Cry, the Beloved Continent
Don't let AIDS steal African children's future.
Philip Yancey | posted 3/01/2004 12:00AM
I visited a Christian care facility in Johannesburg for those in the advanced stages of AIDS, and I saw children with matchstick arms and vacant eyes who lie in beds all day awaiting the next seizure. Volunteer "mothers" visit to hold and rock them. New advances in treatment offer hope for some children, but meanwhile many are dying. One nearby community used to average two funerals per week; it now has 75. A Christian center in Cape Town that teaches young people printing skills used to specialize in wedding invitations; it now supports itself by selling funeral programs.
But who wants to hear about AIDS in Africa? Relief agencies such as World Vision and World Concern face that question while trying to raise funds to fight this world health catastrophe. Americans, overwhelmed by the magnitude of problems in Africa, wonder if anything can help. Though they may not say so directly, many American Christians also can't help thinking, "They deserve it." After all, doesn't AIDS in Africa spread mainly through sexual promiscuity?
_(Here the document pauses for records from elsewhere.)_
MapMan bin: Chromatin organisation > DNA methylation > cytosine methylation reader activities
Species: Carpinus fangiana
Database: MapMan bin assignment (PLAZA 5.0)
Identifier: 12.5.4
Parent terms: is a Chromatin organisation > DNA methylation
Child terms with annotated genes: Chromatin organisation > DNA methylation > cytosine methylation reader activities > methylation reader (MBD1-4/12) (2); Chromatin organisation > DNA methylation > cytosine methylation reader activities > methylation reader (MBD5-6) (1); Chromatin organisation > DNA methylation > cytosine methylation reader activities > methylation reader (MBD10-11) (3)

Chromatin organisation > DNA methylation > cytosine methylation reader activities > methylation reader (MBD1-4/12) (2):
- Cfa006076
- Cfa020736

Chromatin organisation > DNA methylation > cytosine methylation reader activities > methylation reader (MBD5-6) (1):
Cfa011508

Chromatin organisation > DNA methylation > cytosine methylation reader activities > methylation reader (MBD10-11) (3):
Cfa001971, Cfa003393, Cfa010208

Indeed, the visitor to Africa finds a different sexual landscape. In some countries, adolescent boys celebrate their rite of passage into adulthood with a public circumcision ceremony and afterward may mark their adult status with sexual exploits. The continent has a long history of polygamy, and in places like South Africa, the practice of separating male workers from their families further broke down marital ties.
No one is exempt: in confidential surveys by World Vision, 72 percent of South African pastors admit to extramarital affairs, with an average of three to four partners each. Muslims proudly point out that in Africa, the great frontier between Islam and Christianity, Islam is gaining momentum, in large part because the Christians in sub-Saharan Africa are dying at a faster rate, whereas strict Shari'ah law keeps down promiscuity, and hence the HIV rate, in Muslim areas.
Yet a finger-wagging approach does little to help the problem. Bruce Wilkinson stirred up a hornets' nest when he lectured African church leaders about the sinful aspects of the AIDS epidemic. In Uganda, some evangelical churches require HIV testing and will not marry a couple unless both test negative for the virus—thus driving young couples away from the church.
Nor does denial help. In South Africa, which has the world's largest number of people living with HIV/AIDS, President Thabo Mbeki has openly questioned the link between AIDS and HIV. Recently he declared that he personally knew of no one who had died of AIDS. That may be technically true (AIDS lowers the body's resistance to other diseases that do the killing), but his attitude has set back the work of AIDS educators who are trying to alert Africans to the urgency of the crisis.
By any measure, AIDS workers face a Herculean task. In parts of Africa, life expectancy has sunk from 65 to 37, a level not seen since the 19th century. Researchers predict that in some countries half the people under 15 will die within ten years. Imagine a teacher walking into a classroom and looking at the eager young faces, knowing that half will soon be dead.
World Vision workers in southern Africa told me that self-stigma, which keeps infected people from getting tested or seeking treatment, is their biggest obstacle. When Botswana (with a 38 percent HIV infection rate, the world's highest) offered free medication for those with AIDS, only 1 percent of the population responded, due to the stigma.
An HIV-infected worker who got the virus through a blood transfusion told me, "To those who lack compassion for Africans because 'they deserve it,' I remind them that half the infections come about when a promiscuous partner infects someone 'innocent' and unsuspecting." All too often, HIV gets passed on to a newly conceived child as well, or else a child becomes one of the millions of AIDS orphans who are now growing up in Africa.